→ **What you are asked to do**: Copy exactly the lines of the records below, and only those lines, beginning with the line that contains "- YEL042W_peptide ->" and ending with the line that contains "SEC61C SRCPC and SRC dissociation, no gene assigned.".

→ **Collection entries**:
201. Ethanolamine:oxygen oxidoreductase (deaminating), EC 1.4.3.8
   NH3 + H2O2 + Glycolaldehyde -> H2O + O2 + Aminoethanol  (cytosol)
   KEGG R01469

202. alpha-D-Glucose-1-phosphate:alpha-D-glucose-1-phosphate 4-alpha-D-glucosyltransferase (dephosphorylating), EC 2.4.1.139
   2 Phosphate + Maltose -> H2O + 2 Glucose-1-phosphate  (cytosol)
   KEGG R06061

203. 2-octaprenyl-6-methoxyphenol hydroxylase
   O2 + 2-Octaprenyl-6-methoxyphenol -> H2O + 2-Octaprenyl-6-methoxy-1,4-benzoquinone  (cytosol)

204. menaquinone biosynthesis protein-related, EC 2.5.1.64, 4.1.1.71, 4.1.3.-
   2-Oxoglutarate + H+ + Isochorismate -> CO2 + Pyruvate + SHCHC  (cytosol)

205. peptide-methionine:thioredoxin-disulfide S-oxidoreductase, EC 1.8.4.12
   H2O + trdox + Peptide-L-methionine <-> trdrd + Peptide-L-methionine (R)-S-oxide  (cytosol)
   Genes: STERM_RS19605
   KEGG R07607

206. hydrogen peroxide reductase (thioredoxin), EC 1.11.1.-
   H2O2 + trdrd -> 2 H2O + trdox  (cytosol)
   Genes: STERM_RS08725 and STERM_RS13600

207. Spermidine synthase
   S-Adenosyl-L-methionine + Putrescine -> CO2 + 5-Methylthioadenosine + Spermidine  (cytosol)

208. S-Adenosyl-L-methionine hydrolase, EC 3.3.1.2
   H+ + 5-Methylthioadenosine + L-Homoserine -> H2O + S-Adenosyl-L-methionine  (cytosol)
   KEGG R00175
- YEL041W_peptide -> YEL041W_folding in the cytoplasm. YEL041W folding into c, no gene assigned.
- YEL041W_folding -> YEL041W_misfolding in the cytoplasm. YEL041W Misfolding, no gene assigned.
- YEL041W_misfolding -> YEL041W_subunit in the cytoplasm. YEL041W Misfolding, no gene assigned.
- 643 H2O + 643 ATP + YEL041W_subunit -> 643 H+ + 643 phosphate + 33 L-glutamate + 12 L-methionine + 23 L-alanine + 11 L-glutamine + 643 ADP + 35 L-aspartate + 23 L-glycine + 27 L-arginine + 27 L-asparagine + 45 L-serine + 10 L-cysteine + 9 L-histidine + 36 L-isoleucine + 20 L-proline + 34 L-threonine + 5 L-tryptophan + 13 L-tyrosine + 42 L-leucine + 31 L-lysine + 23 L-phenylalanine + 37 L-valine in the cytoplasm. r_YEL041W_subunit_degradation, no gene assigned.
- YEL042W_peptide -> YEL042W_translocate_1 in the cytoplasm. YEL042W signal peptide recognition, no gene assigned.
- YEL042W_translocate_1 -> YEL042W_translocate_2 in the cytoplasm. YEL042W signal peptide recognition, no gene assigned.
- 2 H2O + 2 GTP + YEL042W_translocate_2 -> H+ + 2 phosphate + 2 GDP + YEL042W_translocate_3 in the cytoplasm. Biding of YEL042W-SRPC-SRC to the translocator SEC61C SRCPC and SRC dissociation, no gene assigned.
- 2 H2O + 2 GTP + YEL042W_translocate_2 -> H+ + 2 phosphate + 2 GDP + YEL042W_translocate_3 in the cytoplasm. Biding of YEL042W-SRPC-SRC to the translocator SEC61C alternative SRCPC and SRC dissociation, no gene assigned.
- YEL046C_peptide -> YEL046C_folding in the cytoplasm. YEL046C folding into c, no gene assigned.
- YEL046C_folding -> YEL046C_misfolding in the cytoplasm. YEL046C Misfolding, no gene assigned.
- YEL046C_misfolding -> YEL046C_subunit in the cytoplasm. YEL046C Misfolding, no gene assigned.
- 503 H2O + 503 ATP + YEL046C_subunit -> 503 H+ + 503 phosphate + 25 L-glutamate + 14 L-methionine + 36 L-alanine + 12 L-glutamine + 503 ADP + 22 L-aspartate + 27 L-glycine + 16 L-arginine + 15 L-asparagine + 24 L-serine + 7 L-cysteine + 12 L-histidine + 24 L-isoleucine + 17 L-proline + 21 L-threonine + 3 L-tryptophan + 17 L-tyrosine + 35 L-leucine + 23 L-lysine + 11 L-phenylalanine + 27 L-valine in the cytoplasm. r_YEL046C_subunit_degradation, no gene assigned.
- YEL047C_peptide -> YEL047C_folding in the cytoplasm. YEL047C folding into c, no gene assigned.
- YEL047C_folding -> YEL047C_misfolding in the cytoplasm. YEL047C Misfolding, no gene assigned.
- YEL047C_misfolding -> YEL047C_subunit in the cytoplasm. YEL047C Misfolding, no gene assigned.
- 611 H2O + 611 ATP + YEL047C_subunit -> 611 H+ + 611 phosphate + 31 L-glutamate + 10 L-methionine + 34 L-alanine + 16 L-glutamine + 611 ADP + 25 L-aspartate + 42 L-glycine + 17 L-arginine + 26 L-asparagine + 34 L-serine + 5 L-cysteine + 9 L-histidine + 25 L-isoleucine + 17 L-proline + 28 L-threonine + 2 L-tryptophan + 8 L-tyrosine + 52 L-leucine + 33 L-lysine + 17 L-phenylalanine + 40 L-valine in the cytoplasm. r_YEL047C_subunit_degradation, no gene assigned.
- YEL051W_peptide -> YEL051W_translocate_1 in the cytoplasm. YEL051W_Post_translation_PSTA_sec_RAC_complex, no gene assigned.
- H2O + ATP + YEL051W_translocate_1 -> H+ + phosphate + ADP + YEL051W_translocate_2 in the cytoplasm. YEL051W_Post_translation_PSTA_sec_Ssa1_Ydj1_Snl1_complex, no gene assigned.
- YEL051W_translocate_2 -> YEL051W_translocate_3 in the cytoplasm. YEL051W_Post_translation_PSTA_sec_SEC61SEC63C_complex, no gene assigned.
- YEL063C_peptide -> YEL063C_translocate_1 in the cytoplasm. YEL063C_Post_translation_PSTA_sec_RAC_complex, no gene assigned.
- H2O + ATP + YEL063C_translocate_1 -> H+ + phosphate + ADP + YEL063C_translocate_2 in the cytoplasm. YEL063C_Post_translation_PSTA_sec_Ssa1_Ydj1_Snl1_complex, no gene assigned.
- YEL063C_translocate_2 -> YEL063C_translocate_3 in the cytoplasm. YEL063C_Post_translation_PSTA_sec_SEC61SEC63C_complex, no gene assigned.
- YEL066W_peptide -> YEL066W_folding in the cytoplasm. YEL066W folding into c, no gene assigned.
- YEL066W_folding -> YEL066W_misfolding in the cytoplasm. YEL066W Misfolding, no gene assigned.
- YEL066W_misfolding -> YEL066W_subunit in the cytoplasm. YEL066W Misfolding, no gene assigned.
- 232 H2O + 232 ATP + YEL066W_subunit -> 232 H+ + 232 phosphate + 14 L-glutamate + 6 L-methionine + 14 L-alanine + 3 L-glutamine + 232 ADP + 10 L-aspartate + 9 L-glycine + 8 L-arginine + 8 L-asparagine + 5 L-serine + 5 L-histidine + 5 L-isoleucine + 10 L-proline + 15 L-threonine + 5 L-tryptophan + 11 L-tyrosine + 11 L-leucine + 16 L-lysine + 7 L-phenylalanine + 18 L-valine in the cytoplasm. r_YEL066W_subunit_degradation, no gene assigned.
- YEL069C_peptide -> YEL069C_translocate_1 in the cytoplasm. YEL069C_Post_translation_PSTA_sec_RAC_complex, no gene assigned.
- H2O + ATP + YEL069C_translocate_1 -> H+ + phosphate + ADP + YEL069C_translocate_2 in the cytoplasm. YEL069C_Post_translation_PSTA_sec_Ssa1_Ydj1_Snl1_complex, no gene assigned.
- YEL069C_translocate_2 -> YEL069C_translocate_3 in the cytoplasm. YEL069C_Post_translation_PSTA_sec_SEC61SEC63C_complex, no gene assigned.
- YEL070W_peptide -> YEL070W_folding in the cytoplasm. YEL070W folding into c, no gene assigned.
- YEL070W_folding -> YEL070W_misfolding in the cytoplasm. YEL070W Misfolding, no gene assigned.
- YEL070W_misfolding -> YEL070W_subunit in the cytoplasm. YEL070W Misfolding, no gene assigned.
- 652 H2O + 652 ATP + YEL070W_subunit -> 652 H+ + 652 phosphate + 33 L-glutamate + 21 L-methionine + 36 L-alanine + 11 L-glutamine + 652 ADP + 33 L-aspartate + 30 L-glycine + 20 L-arginine + 18 L-asparagine + 22 L-serine + 7 L-cysteine + 13 L-histidine + 27 L-isoleucine + 31 L-proline + 32 L-threonine + 6 L-tryptophan + 24 L-tyrosine + 47 L-leucine + 36 L-lysine + 14 L-phenylalanine + 42 L-valine in the cytoplasm. r_YEL070W_subunit_degradation, no gene assigned.
- YEL071W_peptide -> YEL071W_folding in the cytoplasm. YEL071W folding into c, no gene assigned.
- YEL071W_folding -> YEL071W_misfolding in the cytoplasm. YEL071W Misfolding, no gene assigned.
- YEL071W_misfolding -> YEL071W_subunit in the cytoplasm. YEL071W Misfolding, no gene assigned.
- 644 H2O + 644 ATP + YEL071W_subunit -> 644 H+ + 644 phosphate + 26 L-glutamate + 12 L-methionine + 34 L-alanine + 12 L-glutamine + 644 ADP + 35 L-aspartate + 36 L-glycine + 17 L-arginine + 32 L-asparagine + 34 L-serine + 6 L-cysteine + 14 L-histidine + 30 L-isoleucine + 20 L-proline + 20 L-threonine + 3 L-tryptophan + 19 L-tyrosine + 47 L-leucine + 40 L-lysine + 24 L-phenylalanine + 36 L-valine in the cytoplasm. r_YEL071W_subunit_degradation, no gene assigned.
- YER003C_peptide -> YER003C_folding in the cytoplasm. YER003C folding into c, no gene assigned.
- YER003C_folding -> YER003C_misfolding in the cytoplasm. YER003C Misfolding, no gene assigned.
- YER003C_misfolding -> YER003C_subunit in the cytoplasm. YER003C Misfolding, no gene assigned.
- 557 H2O + 557 ATP + YER003C_subunit -> 557 H+ + 557 phosphate + 31 L-glutamate + 11 L-methionine + 32 L-alanine + 19 L-glutamine + 557 ADP + 31 L-aspartate + 24 L-glycine + 15 L-arginine + 22 L-asparagine + 30 L-serine + 5 L-cysteine + 11 L-histidine + 26 L-isoleucine + 28 L-proline + 13 L-threonine + 2 L-tryptophan + 11 L-tyrosine + 36 L-leucine + 37 L-lysine + 25 L-phenylalanine + 21 L-valine in the cytoplasm. r_YER003C_subunit_degradation, no gene assigned.
- YER005W_peptide -> YER005W_translocate_1 in the cytoplasm. YER005W_Post_translation_PSTA_sec_RAC_complex, no gene assigned.
- H2O + ATP + YER005W_translocate_1 -> H+ + phosphate + ADP + YER005W_translocate_2 in the cytoplasm. YER005W_Post_translation_PSTA_sec_Ssa1_Ydj1_Snl1_complex, no gene assigned.
- YER005W_translocate_2 -> YER005W_translocate_3 in the cytoplasm. YER005W_Post_translation_PSTA_sec_SEC61SEC63C_complex, no gene assigned.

→ **Solution for this problem**:
- YEL042W_peptide -> YEL042W_translocate_1 in the cytoplasm. YEL042W signal peptide recognition, no gene assigned.
- YEL042W_translocate_1 -> YEL042W_translocate_2 in the cytoplasm. YEL042W signal peptide recognition, no gene assigned.
- 2 H2O + 2 GTP + YEL042W_translocate_2 -> H+ + 2 phosphate + 2 GDP + YEL042W_translocate_3 in the cytoplasm. Biding of YEL042W-SRPC-SRC to the translocator SEC61C SRCPC and SRC dissociation, no gene assigned.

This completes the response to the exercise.